**INPUT DATA:**
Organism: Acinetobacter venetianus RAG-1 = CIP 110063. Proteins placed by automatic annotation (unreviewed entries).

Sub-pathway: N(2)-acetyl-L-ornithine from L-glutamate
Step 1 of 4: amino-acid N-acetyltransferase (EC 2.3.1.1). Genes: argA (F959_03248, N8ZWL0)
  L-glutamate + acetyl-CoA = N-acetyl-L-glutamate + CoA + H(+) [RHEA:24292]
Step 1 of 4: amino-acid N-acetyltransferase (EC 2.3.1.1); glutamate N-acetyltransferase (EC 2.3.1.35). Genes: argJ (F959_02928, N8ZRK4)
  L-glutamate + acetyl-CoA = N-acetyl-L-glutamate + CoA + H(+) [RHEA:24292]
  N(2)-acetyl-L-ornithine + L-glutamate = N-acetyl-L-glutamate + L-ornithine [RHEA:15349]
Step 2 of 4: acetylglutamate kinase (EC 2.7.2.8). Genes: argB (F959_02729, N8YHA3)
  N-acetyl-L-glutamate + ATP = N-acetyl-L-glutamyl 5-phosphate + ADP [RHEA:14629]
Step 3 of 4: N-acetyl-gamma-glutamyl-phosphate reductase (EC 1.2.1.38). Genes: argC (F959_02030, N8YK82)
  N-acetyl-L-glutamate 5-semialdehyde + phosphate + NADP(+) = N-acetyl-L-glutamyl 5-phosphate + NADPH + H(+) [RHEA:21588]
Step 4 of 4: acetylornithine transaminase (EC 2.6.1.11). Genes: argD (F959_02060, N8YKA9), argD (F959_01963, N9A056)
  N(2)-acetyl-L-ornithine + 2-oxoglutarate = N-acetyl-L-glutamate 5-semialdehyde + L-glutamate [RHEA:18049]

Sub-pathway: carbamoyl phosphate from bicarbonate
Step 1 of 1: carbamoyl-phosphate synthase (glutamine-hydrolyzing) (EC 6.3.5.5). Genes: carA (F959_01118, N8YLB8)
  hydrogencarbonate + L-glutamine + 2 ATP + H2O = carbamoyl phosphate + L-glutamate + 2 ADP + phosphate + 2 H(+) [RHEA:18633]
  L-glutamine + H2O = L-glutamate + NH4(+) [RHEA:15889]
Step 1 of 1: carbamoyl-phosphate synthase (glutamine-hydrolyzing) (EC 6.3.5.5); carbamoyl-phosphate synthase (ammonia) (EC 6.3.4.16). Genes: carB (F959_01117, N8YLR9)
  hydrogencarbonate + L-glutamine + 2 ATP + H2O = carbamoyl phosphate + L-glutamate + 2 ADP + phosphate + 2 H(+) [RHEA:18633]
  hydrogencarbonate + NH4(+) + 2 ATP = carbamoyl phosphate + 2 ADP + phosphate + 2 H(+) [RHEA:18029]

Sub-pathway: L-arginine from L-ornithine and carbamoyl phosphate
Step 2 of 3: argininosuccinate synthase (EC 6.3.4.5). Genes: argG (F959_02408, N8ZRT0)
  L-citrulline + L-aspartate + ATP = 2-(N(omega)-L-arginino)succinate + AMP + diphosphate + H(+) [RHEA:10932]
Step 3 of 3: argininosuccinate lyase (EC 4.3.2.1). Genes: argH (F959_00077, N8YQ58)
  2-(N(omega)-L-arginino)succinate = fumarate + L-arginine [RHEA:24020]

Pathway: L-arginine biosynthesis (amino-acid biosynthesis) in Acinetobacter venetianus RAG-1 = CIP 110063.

**HOW TO COMPLETE THIS TASK:**
Reproduce exactly the lines of the records above from the one with "Step 2 of 4: acetylglutamate" to the one with "Step 4 of 4: acetylornithine", both included, and leave out everything else.

**SOLUTION TO THE PROBLEM:**
Step 2 of 4: acetylglutamate kinase (EC 2.7.2.8). Genes: argB (F959_02729, N8YHA3)
  N-acetyl-L-glutamate + ATP = N-acetyl-L-glutamyl 5-phosphate + ADP [RHEA:14629]
Step 3 of 4: N-acetyl-gamma-glutamyl-phosphate reductase (EC 1.2.1.38). Genes: argC (F959_02030, N8YK82)
  N-acetyl-L-glutamate 5-semialdehyde + phosphate + NADP(+) = N-acetyl-L-glutamyl 5-phosphate + NADPH + H(+) [RHEA:21588]
Step 4 of 4: acetylornithine transaminase (EC 2.6.1.11). Genes: argD (F959_02060, N8YKA9), argD (F959_01963, N9A056)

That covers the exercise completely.